PROVIDED DATA:
+---+

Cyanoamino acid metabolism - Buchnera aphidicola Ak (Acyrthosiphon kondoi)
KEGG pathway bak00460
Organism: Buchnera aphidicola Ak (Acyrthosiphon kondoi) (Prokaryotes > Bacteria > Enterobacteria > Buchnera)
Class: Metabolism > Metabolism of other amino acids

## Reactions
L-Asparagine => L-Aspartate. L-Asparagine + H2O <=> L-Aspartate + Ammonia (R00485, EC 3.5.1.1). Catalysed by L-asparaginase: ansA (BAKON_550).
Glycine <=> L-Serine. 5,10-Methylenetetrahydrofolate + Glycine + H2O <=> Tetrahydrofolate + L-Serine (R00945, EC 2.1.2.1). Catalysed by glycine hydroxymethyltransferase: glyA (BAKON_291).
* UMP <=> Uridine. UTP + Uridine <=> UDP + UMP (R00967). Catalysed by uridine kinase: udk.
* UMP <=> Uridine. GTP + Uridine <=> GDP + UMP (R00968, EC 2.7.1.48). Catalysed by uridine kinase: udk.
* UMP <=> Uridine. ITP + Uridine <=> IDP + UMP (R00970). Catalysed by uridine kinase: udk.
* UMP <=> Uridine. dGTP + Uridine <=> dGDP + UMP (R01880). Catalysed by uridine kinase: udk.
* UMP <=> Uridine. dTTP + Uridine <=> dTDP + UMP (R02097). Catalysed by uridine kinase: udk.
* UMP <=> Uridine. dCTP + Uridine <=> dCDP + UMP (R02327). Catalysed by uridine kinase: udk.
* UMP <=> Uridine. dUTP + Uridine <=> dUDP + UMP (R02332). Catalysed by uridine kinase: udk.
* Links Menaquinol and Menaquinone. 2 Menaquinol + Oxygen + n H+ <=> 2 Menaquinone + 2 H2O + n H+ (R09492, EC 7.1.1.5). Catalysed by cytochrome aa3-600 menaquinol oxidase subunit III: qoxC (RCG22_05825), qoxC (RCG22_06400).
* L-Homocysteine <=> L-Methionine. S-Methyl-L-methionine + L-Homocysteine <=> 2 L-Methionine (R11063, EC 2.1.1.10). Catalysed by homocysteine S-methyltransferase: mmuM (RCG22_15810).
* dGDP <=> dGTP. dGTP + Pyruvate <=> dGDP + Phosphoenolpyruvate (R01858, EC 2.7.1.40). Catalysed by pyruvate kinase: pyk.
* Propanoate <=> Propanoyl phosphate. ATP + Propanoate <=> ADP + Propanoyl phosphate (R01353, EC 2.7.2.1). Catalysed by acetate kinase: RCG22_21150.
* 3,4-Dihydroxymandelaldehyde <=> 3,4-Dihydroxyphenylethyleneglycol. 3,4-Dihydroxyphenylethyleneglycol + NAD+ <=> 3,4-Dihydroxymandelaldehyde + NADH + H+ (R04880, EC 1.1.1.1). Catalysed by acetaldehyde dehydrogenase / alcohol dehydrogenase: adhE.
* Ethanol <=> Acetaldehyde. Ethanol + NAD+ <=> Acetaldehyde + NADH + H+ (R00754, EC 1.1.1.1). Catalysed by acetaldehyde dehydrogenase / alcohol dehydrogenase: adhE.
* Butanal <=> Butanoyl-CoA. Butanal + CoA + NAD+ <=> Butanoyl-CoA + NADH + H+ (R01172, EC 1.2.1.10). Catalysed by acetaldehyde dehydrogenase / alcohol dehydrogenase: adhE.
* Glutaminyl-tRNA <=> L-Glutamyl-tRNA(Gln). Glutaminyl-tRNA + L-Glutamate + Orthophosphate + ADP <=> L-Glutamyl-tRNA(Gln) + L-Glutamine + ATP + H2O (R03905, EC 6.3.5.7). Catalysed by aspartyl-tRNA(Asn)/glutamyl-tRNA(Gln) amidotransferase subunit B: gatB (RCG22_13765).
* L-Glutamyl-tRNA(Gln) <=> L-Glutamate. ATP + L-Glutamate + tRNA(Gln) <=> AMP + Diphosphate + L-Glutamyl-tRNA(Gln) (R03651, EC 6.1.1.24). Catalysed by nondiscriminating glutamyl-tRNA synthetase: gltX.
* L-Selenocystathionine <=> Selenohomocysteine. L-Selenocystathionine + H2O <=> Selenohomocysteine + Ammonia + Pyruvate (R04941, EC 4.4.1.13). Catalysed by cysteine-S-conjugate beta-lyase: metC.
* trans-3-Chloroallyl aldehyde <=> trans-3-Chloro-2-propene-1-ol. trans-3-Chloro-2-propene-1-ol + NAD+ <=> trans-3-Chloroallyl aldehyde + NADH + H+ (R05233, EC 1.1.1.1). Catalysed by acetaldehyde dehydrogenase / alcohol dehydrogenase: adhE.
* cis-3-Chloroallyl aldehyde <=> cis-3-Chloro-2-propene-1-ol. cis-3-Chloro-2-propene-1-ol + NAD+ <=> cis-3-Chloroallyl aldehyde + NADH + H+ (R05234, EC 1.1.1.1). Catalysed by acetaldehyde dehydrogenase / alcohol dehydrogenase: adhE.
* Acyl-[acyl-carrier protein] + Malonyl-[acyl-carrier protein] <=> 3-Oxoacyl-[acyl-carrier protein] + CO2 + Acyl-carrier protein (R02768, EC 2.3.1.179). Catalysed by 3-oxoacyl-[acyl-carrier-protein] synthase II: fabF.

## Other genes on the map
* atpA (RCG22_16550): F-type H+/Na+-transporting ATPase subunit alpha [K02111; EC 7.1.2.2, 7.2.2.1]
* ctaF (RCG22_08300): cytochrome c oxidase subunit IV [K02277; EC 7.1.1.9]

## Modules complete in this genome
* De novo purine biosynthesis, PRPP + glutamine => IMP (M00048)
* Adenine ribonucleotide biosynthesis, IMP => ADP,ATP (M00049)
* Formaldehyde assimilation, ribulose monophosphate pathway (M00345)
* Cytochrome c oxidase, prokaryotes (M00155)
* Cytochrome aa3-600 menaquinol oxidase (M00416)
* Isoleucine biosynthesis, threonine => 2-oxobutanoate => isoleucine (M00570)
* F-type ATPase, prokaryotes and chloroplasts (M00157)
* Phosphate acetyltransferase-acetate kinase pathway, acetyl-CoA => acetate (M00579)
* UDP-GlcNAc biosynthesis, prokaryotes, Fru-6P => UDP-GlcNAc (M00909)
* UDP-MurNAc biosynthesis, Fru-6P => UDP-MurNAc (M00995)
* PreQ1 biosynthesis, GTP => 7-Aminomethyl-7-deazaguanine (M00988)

+---+

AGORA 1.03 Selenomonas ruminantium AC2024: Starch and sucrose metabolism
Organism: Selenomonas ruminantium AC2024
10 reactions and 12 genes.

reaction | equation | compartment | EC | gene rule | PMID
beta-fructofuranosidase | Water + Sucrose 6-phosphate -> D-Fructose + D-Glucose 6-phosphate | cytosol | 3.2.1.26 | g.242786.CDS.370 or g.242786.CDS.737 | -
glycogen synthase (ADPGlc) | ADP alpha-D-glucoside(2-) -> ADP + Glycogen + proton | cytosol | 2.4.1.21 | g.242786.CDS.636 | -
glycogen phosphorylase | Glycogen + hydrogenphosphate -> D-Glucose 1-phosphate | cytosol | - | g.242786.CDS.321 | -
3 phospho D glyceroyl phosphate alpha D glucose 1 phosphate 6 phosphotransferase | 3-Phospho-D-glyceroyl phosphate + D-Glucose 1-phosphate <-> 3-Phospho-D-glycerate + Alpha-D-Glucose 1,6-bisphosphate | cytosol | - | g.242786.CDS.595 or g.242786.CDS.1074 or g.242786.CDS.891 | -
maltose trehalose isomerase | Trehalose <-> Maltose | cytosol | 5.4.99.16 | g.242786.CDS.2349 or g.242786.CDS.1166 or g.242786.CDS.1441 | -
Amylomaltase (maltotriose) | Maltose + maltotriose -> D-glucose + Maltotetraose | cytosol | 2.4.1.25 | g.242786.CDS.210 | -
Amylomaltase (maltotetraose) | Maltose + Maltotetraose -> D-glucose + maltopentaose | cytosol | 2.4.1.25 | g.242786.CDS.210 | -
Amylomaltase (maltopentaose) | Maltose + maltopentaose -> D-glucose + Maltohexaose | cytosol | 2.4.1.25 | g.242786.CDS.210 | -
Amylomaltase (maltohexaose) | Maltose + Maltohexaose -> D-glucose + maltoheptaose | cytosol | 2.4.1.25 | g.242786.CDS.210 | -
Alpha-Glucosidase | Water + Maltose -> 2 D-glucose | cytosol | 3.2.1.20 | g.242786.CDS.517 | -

+---+

EXERCISE AIM: In the entries above, the lines between the one holding "Ethanol <=> Acetaldehyde." and the one holding "glutamyl-tRNA synthetase: gltX.", inclusive, are to be printed exactly as written, and those alone.

ANSWER TO THIS TASK:
* Ethanol <=> Acetaldehyde. Ethanol + NAD+ <=> Acetaldehyde + NADH + H+ (R00754, EC 1.1.1.1). Catalysed by acetaldehyde dehydrogenase / alcohol dehydrogenase: adhE.
* Butanal <=> Butanoyl-CoA. Butanal + CoA + NAD+ <=> Butanoyl-CoA + NADH + H+ (R01172, EC 1.2.1.10). Catalysed by acetaldehyde dehydrogenase / alcohol dehydrogenase: adhE.
* Glutaminyl-tRNA <=> L-Glutamyl-tRNA(Gln). Glutaminyl-tRNA + L-Glutamate + Orthophosphate + ADP <=> L-Glutamyl-tRNA(Gln) + L-Glutamine + ATP + H2O (R03905, EC 6.3.5.7). Catalysed by aspartyl-tRNA(Asn)/glutamyl-tRNA(Gln) amidotransferase subunit B: gatB (RCG22_13765).
* L-Glutamyl-tRNA(Gln) <=> L-Glutamate. ATP + L-Glutamate + tRNA(Gln) <=> AMP + Diphosphate + L-Glutamyl-tRNA(Gln) (R03651, EC 6.1.1.24). Catalysed by nondiscriminating glutamyl-tRNA synthetase: gltX.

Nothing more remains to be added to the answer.